■ Instructions to follow: Below is a block of entries; repeat exactly the lines starting at the line that contains "Hexanoate (n-C6:0) (hxa_e_u)" and ending at the line that contains "76. ICITt kt (ICITt_kt)", both included.

Data entries

********

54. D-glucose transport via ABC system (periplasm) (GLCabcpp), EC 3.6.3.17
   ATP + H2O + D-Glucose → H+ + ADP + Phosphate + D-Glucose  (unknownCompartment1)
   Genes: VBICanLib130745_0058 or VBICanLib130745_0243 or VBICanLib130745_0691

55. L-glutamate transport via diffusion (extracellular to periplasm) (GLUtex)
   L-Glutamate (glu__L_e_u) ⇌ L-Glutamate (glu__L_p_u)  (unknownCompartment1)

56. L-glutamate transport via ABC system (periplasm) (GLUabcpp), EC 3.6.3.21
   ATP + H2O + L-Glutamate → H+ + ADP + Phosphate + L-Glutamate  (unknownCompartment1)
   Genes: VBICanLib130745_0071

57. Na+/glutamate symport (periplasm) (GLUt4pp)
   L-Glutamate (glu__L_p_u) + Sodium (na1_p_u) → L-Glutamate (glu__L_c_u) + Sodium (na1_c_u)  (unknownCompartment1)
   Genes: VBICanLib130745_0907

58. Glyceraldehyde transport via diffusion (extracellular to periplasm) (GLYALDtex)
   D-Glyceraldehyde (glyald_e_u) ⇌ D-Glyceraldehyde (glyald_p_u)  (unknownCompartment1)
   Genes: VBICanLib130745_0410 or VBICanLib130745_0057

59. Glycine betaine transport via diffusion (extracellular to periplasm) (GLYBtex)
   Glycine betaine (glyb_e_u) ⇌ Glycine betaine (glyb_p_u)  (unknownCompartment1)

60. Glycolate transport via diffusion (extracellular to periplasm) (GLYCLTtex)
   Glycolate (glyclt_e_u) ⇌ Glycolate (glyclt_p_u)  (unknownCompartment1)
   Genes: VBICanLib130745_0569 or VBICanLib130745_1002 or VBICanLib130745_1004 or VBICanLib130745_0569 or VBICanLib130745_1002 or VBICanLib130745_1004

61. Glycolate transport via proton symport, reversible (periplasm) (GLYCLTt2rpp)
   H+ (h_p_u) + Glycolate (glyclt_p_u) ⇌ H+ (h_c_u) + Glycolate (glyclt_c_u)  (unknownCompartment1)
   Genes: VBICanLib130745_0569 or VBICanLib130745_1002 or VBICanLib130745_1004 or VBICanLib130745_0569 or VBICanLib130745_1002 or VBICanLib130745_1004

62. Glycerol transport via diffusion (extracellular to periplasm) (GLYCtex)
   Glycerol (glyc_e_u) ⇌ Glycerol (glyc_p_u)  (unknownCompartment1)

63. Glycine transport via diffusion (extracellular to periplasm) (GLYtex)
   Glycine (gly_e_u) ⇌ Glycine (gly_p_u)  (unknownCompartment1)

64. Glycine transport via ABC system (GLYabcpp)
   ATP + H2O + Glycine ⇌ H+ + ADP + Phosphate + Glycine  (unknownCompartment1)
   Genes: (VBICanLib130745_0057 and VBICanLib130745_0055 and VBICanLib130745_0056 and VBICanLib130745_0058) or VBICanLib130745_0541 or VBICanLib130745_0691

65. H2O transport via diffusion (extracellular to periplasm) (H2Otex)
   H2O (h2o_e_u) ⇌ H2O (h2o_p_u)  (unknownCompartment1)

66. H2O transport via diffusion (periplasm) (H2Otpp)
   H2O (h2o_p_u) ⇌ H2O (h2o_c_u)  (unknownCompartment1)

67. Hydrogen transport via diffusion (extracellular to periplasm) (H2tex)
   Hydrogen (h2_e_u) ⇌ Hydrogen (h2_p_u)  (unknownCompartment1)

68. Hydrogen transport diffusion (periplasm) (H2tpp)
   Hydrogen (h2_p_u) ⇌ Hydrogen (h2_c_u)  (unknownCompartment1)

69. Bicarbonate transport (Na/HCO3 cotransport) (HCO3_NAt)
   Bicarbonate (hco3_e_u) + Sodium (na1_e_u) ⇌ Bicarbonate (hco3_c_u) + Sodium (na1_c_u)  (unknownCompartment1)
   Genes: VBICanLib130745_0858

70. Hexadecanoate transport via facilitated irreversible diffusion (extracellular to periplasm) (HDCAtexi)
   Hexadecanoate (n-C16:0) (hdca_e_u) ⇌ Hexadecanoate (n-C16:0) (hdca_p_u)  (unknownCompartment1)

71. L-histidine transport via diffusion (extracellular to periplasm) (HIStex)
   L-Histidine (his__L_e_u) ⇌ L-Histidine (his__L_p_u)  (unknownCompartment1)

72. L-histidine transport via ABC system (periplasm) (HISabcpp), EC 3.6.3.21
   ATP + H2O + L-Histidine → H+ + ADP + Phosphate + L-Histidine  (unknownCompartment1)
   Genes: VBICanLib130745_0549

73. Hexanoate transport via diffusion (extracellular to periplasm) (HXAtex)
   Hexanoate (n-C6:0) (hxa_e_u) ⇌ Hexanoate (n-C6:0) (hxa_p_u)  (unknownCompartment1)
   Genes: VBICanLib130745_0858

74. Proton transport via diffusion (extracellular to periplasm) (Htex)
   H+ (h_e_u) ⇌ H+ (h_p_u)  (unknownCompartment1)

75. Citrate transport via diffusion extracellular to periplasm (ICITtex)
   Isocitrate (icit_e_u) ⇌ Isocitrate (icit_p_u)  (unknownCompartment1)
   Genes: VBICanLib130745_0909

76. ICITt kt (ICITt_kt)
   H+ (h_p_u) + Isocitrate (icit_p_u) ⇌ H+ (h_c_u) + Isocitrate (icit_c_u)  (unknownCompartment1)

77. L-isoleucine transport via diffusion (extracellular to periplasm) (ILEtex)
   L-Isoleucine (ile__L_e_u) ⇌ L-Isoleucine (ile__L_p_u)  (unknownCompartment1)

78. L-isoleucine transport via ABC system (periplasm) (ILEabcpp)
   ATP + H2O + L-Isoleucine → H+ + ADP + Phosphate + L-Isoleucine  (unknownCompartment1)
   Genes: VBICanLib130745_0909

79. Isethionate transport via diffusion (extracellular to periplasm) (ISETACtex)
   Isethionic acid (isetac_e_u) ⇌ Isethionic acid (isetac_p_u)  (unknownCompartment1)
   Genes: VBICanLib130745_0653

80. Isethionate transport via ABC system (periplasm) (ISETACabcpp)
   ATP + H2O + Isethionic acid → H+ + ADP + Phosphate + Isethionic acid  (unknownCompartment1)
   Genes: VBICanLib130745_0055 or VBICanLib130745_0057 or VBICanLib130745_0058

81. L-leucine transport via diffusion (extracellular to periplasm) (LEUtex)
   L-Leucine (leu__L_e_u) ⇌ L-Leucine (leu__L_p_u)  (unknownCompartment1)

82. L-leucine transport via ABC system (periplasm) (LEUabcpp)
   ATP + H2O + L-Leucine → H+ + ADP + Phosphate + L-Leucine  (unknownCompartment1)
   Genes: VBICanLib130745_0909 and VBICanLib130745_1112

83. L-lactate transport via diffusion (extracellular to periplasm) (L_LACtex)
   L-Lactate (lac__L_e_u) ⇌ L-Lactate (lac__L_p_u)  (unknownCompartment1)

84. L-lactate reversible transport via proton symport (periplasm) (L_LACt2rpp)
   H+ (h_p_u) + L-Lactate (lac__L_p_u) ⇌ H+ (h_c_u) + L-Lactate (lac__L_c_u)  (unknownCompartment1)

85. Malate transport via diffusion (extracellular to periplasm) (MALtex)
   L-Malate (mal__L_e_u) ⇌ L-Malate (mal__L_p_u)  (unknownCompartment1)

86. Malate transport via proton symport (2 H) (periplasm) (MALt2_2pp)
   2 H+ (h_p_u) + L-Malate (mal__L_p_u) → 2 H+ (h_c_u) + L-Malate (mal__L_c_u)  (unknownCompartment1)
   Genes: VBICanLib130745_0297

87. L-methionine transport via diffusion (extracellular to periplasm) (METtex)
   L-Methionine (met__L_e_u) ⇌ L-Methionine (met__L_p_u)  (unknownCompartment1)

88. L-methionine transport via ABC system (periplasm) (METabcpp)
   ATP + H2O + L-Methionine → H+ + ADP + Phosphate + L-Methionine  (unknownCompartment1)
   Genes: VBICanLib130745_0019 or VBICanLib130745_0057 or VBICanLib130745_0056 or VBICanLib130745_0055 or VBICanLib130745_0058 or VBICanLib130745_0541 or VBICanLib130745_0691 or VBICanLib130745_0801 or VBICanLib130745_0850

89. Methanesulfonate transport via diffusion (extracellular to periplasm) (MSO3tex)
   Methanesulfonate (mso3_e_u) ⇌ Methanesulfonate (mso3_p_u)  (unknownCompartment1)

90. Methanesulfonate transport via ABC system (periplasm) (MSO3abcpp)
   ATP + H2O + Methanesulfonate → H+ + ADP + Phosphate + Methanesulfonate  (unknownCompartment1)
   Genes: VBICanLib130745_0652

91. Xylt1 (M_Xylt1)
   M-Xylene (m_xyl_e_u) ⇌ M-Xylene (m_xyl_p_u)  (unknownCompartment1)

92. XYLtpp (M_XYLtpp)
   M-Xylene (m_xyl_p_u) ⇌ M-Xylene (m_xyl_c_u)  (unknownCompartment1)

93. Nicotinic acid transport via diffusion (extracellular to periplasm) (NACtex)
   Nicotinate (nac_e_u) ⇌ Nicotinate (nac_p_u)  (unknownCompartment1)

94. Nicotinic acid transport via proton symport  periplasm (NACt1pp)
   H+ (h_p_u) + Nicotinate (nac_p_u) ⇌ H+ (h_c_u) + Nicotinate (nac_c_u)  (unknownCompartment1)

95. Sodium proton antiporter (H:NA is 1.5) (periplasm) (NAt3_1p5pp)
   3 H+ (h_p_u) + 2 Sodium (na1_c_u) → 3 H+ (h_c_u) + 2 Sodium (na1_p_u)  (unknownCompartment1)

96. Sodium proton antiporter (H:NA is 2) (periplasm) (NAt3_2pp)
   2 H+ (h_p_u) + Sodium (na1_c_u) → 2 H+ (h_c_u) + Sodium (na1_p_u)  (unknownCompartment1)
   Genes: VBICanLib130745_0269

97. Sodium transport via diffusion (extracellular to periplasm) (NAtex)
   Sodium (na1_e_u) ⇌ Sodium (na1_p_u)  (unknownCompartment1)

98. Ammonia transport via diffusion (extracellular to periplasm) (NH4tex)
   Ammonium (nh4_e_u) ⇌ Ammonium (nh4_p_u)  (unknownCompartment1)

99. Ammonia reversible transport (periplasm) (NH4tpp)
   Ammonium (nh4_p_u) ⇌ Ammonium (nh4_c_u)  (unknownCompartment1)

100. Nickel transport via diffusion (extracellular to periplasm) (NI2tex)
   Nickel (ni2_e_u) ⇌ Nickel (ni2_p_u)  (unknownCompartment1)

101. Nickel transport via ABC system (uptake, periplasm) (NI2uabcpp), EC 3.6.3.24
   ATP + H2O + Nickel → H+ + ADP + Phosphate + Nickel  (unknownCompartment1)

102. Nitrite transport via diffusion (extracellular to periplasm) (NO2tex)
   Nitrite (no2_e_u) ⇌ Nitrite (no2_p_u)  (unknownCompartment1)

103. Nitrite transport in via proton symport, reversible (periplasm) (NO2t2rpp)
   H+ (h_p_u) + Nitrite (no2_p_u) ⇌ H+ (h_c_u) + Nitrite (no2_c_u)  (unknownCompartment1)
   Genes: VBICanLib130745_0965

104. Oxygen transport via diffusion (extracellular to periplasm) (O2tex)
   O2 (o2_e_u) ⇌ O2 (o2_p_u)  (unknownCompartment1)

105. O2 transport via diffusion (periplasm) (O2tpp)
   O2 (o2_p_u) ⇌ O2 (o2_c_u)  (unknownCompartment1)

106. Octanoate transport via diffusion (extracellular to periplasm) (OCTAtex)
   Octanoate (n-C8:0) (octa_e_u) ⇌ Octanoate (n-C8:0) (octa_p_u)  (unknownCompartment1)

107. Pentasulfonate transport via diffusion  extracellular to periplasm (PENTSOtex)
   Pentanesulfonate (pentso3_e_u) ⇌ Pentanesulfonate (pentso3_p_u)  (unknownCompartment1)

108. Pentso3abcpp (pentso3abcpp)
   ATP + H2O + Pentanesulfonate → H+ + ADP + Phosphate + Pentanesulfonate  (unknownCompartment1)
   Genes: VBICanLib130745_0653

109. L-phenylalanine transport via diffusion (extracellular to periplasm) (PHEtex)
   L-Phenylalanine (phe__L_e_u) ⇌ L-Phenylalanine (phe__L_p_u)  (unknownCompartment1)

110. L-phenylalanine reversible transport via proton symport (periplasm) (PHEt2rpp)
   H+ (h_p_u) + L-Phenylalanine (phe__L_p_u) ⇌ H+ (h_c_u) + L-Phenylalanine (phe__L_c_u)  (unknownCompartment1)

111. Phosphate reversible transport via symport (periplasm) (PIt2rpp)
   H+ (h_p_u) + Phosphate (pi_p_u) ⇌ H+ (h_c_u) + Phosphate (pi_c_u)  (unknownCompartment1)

********

■ Reply to the exercise:
   Hexanoate (n-C6:0) (hxa_e_u) ⇌ Hexanoate (n-C6:0) (hxa_p_u)  (unknownCompartment1)
   Genes: VBICanLib130745_0858

74. Proton transport via diffusion (extracellular to periplasm) (Htex)
   H+ (h_e_u) ⇌ H+ (h_p_u)  (unknownCompartment1)

75. Citrate transport via diffusion extracellular to periplasm (ICITtex)
   Isocitrate (icit_e_u) ⇌ Isocitrate (icit_p_u)  (unknownCompartment1)
   Genes: VBICanLib130745_0909

76. ICITt kt (ICITt_kt)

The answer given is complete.